═══ DATA SHOWN ═══
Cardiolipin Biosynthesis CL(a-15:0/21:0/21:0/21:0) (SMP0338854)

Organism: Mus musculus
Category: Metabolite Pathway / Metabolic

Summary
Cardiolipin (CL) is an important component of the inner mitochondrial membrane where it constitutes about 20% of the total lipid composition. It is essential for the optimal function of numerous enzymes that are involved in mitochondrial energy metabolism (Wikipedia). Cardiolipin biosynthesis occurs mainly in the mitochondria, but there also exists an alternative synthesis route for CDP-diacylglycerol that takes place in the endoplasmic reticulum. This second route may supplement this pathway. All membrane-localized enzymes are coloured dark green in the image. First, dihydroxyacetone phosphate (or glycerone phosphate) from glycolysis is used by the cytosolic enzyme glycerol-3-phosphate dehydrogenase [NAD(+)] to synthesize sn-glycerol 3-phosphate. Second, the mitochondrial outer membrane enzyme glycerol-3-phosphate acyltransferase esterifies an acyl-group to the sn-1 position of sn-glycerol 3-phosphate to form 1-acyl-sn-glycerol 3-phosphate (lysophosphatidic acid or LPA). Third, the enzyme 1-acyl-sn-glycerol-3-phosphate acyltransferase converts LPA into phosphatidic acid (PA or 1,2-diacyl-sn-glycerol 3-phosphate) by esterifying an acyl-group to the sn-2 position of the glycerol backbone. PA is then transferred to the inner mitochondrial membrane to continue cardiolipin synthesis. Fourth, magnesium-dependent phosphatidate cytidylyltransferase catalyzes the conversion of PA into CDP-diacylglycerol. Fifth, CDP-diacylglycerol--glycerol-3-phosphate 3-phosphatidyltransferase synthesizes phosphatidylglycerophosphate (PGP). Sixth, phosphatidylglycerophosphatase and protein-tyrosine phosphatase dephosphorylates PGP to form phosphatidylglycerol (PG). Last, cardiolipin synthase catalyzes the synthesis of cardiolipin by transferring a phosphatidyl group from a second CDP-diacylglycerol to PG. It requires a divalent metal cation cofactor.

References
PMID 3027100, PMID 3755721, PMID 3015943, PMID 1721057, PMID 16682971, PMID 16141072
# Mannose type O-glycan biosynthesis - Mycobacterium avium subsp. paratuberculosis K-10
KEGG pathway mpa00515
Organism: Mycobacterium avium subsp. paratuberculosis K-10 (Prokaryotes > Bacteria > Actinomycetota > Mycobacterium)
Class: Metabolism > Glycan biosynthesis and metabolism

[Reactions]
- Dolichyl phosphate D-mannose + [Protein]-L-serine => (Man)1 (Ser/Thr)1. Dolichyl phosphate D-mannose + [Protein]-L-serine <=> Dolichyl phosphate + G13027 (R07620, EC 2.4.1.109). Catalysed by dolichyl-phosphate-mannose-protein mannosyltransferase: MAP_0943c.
═══
**EXERCISE INSTRUCTIONS**
Print all records shown above, word for word.

**THE ANSWER**
Cardiolipin Biosynthesis CL(a-15:0/21:0/21:0/21:0) (SMP0338854)

Organism: Mus musculus
Category: Metabolite Pathway / Metabolic

Summary
Cardiolipin (CL) is an important component of the inner mitochondrial membrane where it constitutes about 20% of the total lipid composition. It is essential for the optimal function of numerous enzymes that are involved in mitochondrial energy metabolism (Wikipedia). Cardiolipin biosynthesis occurs mainly in the mitochondria, but there also exists an alternative synthesis route for CDP-diacylglycerol that takes place in the endoplasmic reticulum. This second route may supplement this pathway. All membrane-localized enzymes are coloured dark green in the image. First, dihydroxyacetone phosphate (or glycerone phosphate) from glycolysis is used by the cytosolic enzyme glycerol-3-phosphate dehydrogenase [NAD(+)] to synthesize sn-glycerol 3-phosphate. Second, the mitochondrial outer membrane enzyme glycerol-3-phosphate acyltransferase esterifies an acyl-group to the sn-1 position of sn-glycerol 3-phosphate to form 1-acyl-sn-glycerol 3-phosphate (lysophosphatidic acid or LPA). Third, the enzyme 1-acyl-sn-glycerol-3-phosphate acyltransferase converts LPA into phosphatidic acid (PA or 1,2-diacyl-sn-glycerol 3-phosphate) by esterifying an acyl-group to the sn-2 position of the glycerol backbone. PA is then transferred to the inner mitochondrial membrane to continue cardiolipin synthesis. Fourth, magnesium-dependent phosphatidate cytidylyltransferase catalyzes the conversion of PA into CDP-diacylglycerol. Fifth, CDP-diacylglycerol--glycerol-3-phosphate 3-phosphatidyltransferase synthesizes phosphatidylglycerophosphate (PGP). Sixth, phosphatidylglycerophosphatase and protein-tyrosine phosphatase dephosphorylates PGP to form phosphatidylglycerol (PG). Last, cardiolipin synthase catalyzes the synthesis of cardiolipin by transferring a phosphatidyl group from a second CDP-diacylglycerol to PG. It requires a divalent metal cation cofactor.

References
PMID 3027100, PMID 3755721, PMID 3015943, PMID 1721057, PMID 16682971, PMID 16141072
# Mannose type O-glycan biosynthesis - Mycobacterium avium subsp. paratuberculosis K-10
KEGG pathway mpa00515
Organism: Mycobacterium avium subsp. paratuberculosis K-10 (Prokaryotes > Bacteria > Actinomycetota > Mycobacterium)
Class: Metabolism > Glycan biosynthesis and metabolism

[Reactions]
- Dolichyl phosphate D-mannose + [Protein]-L-serine => (Man)1 (Ser/Thr)1. Dolichyl phosphate D-mannose + [Protein]-L-serine <=> Dolichyl phosphate + G13027 (R07620, EC 2.4.1.109). Catalysed by dolichyl-phosphate-mannose-protein mannosyltransferase: MAP_0943c.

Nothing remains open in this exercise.